Dataset entries:

--------------------------------------------------

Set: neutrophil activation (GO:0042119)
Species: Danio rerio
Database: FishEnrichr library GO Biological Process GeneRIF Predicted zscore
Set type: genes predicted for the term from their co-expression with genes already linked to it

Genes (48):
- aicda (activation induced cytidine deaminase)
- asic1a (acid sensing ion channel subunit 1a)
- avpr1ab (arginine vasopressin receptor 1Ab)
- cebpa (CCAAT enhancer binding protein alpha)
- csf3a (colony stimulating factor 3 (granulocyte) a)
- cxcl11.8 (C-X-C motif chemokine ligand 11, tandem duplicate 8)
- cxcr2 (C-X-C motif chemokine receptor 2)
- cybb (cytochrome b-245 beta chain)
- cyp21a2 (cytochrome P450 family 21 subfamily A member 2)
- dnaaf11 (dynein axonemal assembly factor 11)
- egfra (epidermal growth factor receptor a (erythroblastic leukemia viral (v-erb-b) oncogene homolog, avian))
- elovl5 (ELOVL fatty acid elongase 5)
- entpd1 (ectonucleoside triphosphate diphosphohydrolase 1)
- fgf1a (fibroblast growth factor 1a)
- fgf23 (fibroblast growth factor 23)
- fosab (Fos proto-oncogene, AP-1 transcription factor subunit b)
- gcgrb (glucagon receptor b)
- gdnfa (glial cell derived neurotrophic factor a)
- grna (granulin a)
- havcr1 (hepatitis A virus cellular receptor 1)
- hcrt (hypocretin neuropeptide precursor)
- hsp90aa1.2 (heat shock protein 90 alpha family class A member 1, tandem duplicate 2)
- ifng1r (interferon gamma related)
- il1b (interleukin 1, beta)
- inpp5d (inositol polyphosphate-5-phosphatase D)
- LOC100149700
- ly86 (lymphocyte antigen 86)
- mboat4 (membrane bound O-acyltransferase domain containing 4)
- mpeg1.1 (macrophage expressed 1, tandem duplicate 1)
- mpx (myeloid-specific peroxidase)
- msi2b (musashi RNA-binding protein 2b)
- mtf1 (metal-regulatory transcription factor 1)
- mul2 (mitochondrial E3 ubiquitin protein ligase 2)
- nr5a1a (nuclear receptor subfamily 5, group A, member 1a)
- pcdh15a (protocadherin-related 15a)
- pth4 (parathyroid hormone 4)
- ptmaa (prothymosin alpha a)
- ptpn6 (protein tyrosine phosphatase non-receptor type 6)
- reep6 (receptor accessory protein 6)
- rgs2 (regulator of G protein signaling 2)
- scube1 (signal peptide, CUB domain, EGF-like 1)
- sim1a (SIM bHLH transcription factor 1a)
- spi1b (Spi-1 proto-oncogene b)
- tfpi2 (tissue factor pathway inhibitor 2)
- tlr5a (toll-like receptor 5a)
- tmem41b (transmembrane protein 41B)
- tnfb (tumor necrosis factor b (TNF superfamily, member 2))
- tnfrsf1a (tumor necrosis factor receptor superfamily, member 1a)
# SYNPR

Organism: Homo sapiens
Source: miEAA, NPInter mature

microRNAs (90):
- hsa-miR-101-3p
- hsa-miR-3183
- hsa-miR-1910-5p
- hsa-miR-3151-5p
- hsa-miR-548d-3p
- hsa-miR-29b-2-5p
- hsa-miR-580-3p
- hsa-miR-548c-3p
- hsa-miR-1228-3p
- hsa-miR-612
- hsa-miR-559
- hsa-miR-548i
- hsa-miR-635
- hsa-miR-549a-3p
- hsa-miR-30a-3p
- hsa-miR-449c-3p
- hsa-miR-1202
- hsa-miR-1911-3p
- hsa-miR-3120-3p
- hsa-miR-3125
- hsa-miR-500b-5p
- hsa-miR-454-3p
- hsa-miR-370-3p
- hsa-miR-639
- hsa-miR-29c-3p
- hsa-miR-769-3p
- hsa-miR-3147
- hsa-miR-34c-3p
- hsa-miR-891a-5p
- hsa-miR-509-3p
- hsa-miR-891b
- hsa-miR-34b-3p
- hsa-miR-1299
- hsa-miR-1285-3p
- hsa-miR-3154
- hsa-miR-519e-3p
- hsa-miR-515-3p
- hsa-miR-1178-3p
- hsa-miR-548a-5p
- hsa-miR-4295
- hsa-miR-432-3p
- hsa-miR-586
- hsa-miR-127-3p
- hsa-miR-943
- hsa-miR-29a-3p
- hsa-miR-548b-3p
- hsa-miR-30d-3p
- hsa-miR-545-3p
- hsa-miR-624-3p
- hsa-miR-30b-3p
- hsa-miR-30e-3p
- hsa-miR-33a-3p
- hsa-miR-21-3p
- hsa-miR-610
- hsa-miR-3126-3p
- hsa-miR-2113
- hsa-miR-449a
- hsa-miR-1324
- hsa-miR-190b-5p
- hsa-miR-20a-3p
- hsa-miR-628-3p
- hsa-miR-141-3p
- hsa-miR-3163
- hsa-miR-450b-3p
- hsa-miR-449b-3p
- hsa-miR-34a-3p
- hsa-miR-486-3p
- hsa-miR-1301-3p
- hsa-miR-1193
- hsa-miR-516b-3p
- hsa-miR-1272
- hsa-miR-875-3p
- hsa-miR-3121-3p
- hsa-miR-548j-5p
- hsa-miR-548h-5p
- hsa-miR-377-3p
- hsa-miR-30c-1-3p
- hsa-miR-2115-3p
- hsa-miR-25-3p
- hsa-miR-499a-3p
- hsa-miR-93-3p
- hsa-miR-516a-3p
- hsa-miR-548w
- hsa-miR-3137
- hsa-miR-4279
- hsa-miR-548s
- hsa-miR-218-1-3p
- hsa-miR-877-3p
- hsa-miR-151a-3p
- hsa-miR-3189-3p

--------------------------------------------------

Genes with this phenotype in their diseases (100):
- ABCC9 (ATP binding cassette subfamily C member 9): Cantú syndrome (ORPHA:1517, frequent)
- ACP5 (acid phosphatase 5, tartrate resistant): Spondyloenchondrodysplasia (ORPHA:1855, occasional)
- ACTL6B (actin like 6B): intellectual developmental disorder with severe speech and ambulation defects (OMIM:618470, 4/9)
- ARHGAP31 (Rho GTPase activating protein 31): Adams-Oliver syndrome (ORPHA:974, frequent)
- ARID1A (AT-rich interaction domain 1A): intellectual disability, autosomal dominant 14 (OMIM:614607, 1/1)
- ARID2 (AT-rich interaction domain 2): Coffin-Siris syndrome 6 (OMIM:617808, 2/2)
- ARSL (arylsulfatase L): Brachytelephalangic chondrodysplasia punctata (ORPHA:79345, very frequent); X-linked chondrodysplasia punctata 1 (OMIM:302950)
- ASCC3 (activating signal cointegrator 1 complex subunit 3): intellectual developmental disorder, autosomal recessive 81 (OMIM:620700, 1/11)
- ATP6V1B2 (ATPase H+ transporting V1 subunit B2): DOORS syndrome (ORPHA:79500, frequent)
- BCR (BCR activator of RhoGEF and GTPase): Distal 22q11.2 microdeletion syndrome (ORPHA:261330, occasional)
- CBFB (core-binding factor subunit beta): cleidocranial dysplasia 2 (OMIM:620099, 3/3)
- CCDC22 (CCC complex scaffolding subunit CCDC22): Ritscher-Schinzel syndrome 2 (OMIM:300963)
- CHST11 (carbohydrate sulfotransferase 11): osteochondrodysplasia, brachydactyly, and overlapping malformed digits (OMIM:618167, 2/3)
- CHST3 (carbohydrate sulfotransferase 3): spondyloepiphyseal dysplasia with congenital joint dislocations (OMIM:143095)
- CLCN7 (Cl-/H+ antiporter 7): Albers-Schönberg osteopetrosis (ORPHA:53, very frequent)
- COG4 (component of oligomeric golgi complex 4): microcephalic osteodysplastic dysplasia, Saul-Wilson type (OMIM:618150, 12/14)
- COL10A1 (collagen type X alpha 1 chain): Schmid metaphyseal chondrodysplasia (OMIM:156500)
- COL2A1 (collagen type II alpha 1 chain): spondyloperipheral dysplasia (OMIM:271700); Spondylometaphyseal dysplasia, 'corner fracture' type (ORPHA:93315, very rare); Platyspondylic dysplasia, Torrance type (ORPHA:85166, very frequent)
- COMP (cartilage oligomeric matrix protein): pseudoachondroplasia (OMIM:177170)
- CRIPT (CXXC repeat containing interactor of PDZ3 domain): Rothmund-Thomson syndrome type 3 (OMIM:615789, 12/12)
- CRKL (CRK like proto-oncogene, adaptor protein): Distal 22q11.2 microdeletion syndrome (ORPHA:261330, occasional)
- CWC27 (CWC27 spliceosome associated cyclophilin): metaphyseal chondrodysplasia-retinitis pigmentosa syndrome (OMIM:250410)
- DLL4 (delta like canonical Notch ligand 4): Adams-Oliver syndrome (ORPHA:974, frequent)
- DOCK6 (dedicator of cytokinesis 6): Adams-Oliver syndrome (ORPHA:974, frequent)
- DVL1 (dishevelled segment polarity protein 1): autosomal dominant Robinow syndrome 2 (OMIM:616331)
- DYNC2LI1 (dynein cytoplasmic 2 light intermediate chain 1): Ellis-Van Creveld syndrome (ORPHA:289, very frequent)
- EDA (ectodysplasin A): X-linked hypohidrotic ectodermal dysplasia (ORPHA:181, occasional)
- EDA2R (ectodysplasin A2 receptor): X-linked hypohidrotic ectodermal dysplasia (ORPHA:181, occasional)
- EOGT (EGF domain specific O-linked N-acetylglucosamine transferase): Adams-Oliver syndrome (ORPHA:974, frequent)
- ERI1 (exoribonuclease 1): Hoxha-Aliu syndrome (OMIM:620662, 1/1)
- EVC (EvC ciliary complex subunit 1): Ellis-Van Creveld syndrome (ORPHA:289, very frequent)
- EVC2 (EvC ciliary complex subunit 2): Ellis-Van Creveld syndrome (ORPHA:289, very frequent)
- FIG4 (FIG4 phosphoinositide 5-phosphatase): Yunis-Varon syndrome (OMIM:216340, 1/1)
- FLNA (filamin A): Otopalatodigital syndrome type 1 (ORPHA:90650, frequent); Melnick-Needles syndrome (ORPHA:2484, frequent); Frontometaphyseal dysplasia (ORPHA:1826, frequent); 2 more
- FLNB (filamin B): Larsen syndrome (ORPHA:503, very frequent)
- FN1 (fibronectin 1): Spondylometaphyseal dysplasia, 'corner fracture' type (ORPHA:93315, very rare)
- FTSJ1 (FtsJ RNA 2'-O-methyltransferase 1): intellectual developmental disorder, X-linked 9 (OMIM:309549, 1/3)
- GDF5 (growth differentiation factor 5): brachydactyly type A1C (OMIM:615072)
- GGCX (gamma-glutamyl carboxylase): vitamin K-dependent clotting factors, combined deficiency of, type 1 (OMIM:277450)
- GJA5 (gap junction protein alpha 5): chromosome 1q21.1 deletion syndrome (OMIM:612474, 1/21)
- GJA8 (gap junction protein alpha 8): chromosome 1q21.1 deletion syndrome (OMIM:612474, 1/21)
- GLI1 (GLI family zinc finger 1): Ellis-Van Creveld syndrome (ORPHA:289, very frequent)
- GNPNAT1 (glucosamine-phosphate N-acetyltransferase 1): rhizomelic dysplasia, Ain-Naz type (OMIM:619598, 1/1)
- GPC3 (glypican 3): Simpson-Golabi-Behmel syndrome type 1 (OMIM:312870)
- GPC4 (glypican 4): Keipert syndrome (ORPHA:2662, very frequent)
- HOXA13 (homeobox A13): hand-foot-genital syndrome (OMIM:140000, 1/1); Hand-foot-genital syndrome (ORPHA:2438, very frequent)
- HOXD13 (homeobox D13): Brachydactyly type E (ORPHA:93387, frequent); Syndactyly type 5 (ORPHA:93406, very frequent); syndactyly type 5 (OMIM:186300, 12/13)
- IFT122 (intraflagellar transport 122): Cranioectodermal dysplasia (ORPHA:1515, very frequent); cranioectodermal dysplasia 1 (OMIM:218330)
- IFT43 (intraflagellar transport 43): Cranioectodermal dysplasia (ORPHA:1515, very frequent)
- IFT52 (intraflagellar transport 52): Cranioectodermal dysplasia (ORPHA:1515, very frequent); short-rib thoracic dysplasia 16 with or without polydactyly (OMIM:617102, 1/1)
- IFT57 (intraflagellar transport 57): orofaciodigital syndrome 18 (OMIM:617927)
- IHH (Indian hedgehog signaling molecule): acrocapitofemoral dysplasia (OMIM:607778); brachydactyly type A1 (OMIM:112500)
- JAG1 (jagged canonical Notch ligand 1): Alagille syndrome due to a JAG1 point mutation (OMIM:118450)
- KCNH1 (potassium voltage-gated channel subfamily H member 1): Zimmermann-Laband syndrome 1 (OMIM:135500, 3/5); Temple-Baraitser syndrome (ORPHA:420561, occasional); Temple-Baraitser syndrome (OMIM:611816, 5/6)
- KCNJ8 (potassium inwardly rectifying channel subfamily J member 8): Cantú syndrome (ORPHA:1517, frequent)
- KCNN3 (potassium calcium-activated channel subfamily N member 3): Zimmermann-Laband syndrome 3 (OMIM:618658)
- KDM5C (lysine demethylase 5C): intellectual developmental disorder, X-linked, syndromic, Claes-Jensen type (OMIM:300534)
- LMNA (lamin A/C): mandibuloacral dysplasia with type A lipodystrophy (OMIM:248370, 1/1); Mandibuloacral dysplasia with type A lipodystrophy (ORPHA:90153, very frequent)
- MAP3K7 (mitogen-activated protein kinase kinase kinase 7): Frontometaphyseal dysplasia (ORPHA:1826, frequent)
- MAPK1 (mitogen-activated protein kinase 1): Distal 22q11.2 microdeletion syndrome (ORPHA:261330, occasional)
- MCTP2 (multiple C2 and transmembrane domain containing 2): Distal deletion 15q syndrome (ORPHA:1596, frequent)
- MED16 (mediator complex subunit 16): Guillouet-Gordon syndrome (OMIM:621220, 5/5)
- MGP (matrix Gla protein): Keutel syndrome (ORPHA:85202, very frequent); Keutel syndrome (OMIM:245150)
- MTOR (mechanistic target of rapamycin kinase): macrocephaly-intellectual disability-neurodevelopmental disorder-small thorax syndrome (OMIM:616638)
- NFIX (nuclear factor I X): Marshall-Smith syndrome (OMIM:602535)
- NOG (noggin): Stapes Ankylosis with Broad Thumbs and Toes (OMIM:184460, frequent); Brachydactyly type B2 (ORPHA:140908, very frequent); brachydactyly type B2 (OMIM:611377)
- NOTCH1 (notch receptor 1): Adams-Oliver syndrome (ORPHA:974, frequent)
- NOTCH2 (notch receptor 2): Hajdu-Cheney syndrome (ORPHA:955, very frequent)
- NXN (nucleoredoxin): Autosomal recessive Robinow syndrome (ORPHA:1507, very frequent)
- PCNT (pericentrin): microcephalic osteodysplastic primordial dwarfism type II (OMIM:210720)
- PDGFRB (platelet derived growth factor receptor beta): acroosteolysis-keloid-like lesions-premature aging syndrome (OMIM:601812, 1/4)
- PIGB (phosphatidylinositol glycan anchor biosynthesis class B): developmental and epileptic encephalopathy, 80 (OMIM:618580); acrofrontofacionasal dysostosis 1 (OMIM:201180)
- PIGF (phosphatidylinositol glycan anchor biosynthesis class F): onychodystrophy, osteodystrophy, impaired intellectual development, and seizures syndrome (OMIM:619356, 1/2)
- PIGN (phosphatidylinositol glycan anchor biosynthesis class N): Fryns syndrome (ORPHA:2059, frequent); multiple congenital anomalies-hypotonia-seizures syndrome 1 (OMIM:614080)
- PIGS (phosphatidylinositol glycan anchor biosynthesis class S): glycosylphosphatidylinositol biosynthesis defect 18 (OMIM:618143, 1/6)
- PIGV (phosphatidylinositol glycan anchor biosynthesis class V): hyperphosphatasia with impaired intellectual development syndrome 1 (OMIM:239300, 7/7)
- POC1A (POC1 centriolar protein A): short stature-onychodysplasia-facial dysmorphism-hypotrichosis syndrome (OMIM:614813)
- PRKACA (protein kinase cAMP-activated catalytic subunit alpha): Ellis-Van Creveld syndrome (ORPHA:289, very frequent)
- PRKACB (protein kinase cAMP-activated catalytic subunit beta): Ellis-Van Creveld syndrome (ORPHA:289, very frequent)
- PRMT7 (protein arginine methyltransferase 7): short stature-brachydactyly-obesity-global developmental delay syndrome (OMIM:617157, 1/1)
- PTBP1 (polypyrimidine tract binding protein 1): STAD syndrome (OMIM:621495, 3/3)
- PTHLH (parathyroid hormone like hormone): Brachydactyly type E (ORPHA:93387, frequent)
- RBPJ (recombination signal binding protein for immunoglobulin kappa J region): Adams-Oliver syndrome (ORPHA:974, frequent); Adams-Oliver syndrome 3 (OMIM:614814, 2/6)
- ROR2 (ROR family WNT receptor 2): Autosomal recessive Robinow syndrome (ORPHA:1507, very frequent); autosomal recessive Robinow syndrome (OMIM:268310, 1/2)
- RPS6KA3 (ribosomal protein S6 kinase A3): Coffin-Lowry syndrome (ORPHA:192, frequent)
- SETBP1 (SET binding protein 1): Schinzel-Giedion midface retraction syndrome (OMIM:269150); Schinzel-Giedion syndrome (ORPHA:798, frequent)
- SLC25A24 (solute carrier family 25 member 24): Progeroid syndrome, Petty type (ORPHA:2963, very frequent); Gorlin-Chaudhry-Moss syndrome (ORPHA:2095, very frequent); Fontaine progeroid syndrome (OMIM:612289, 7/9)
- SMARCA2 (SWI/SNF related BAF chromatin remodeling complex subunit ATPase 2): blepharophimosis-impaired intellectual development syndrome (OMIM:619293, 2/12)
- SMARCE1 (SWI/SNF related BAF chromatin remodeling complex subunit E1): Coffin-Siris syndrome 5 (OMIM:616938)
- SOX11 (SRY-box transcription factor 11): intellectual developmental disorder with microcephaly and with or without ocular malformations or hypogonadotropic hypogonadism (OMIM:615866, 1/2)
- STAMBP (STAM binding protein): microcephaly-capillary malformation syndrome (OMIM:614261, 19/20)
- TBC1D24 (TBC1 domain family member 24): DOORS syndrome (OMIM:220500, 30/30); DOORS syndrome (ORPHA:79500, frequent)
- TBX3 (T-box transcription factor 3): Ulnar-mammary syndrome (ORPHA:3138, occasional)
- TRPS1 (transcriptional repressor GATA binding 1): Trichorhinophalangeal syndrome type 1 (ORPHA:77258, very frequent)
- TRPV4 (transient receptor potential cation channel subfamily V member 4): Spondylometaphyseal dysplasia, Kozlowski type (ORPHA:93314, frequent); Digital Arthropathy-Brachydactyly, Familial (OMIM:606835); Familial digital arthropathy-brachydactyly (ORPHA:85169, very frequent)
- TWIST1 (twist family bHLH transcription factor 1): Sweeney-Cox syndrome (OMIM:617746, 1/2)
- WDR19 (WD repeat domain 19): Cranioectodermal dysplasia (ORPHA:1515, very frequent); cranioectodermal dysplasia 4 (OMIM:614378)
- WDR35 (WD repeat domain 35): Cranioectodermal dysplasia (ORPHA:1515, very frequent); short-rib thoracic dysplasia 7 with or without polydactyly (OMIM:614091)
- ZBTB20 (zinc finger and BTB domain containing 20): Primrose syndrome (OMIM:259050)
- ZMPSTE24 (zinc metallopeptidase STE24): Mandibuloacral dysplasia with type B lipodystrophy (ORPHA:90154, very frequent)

--------------------------------------------------

*WHAT TO WORK ON:*
Copy from the entries only those lines that hold the word "Distal".

*FINISHED EXERCISE:*
- BCR (BCR activator of RhoGEF and GTPase): Distal 22q11.2 microdeletion syndrome (ORPHA:261330, occasional)
- CRKL (CRK like proto-oncogene, adaptor protein): Distal 22q11.2 microdeletion syndrome (ORPHA:261330, occasional)
- MAPK1 (mitogen-activated protein kinase 1): Distal 22q11.2 microdeletion syndrome (ORPHA:261330, occasional)
- MCTP2 (multiple C2 and transmembrane domain containing 2): Distal deletion 15q syndrome (ORPHA:1596, frequent)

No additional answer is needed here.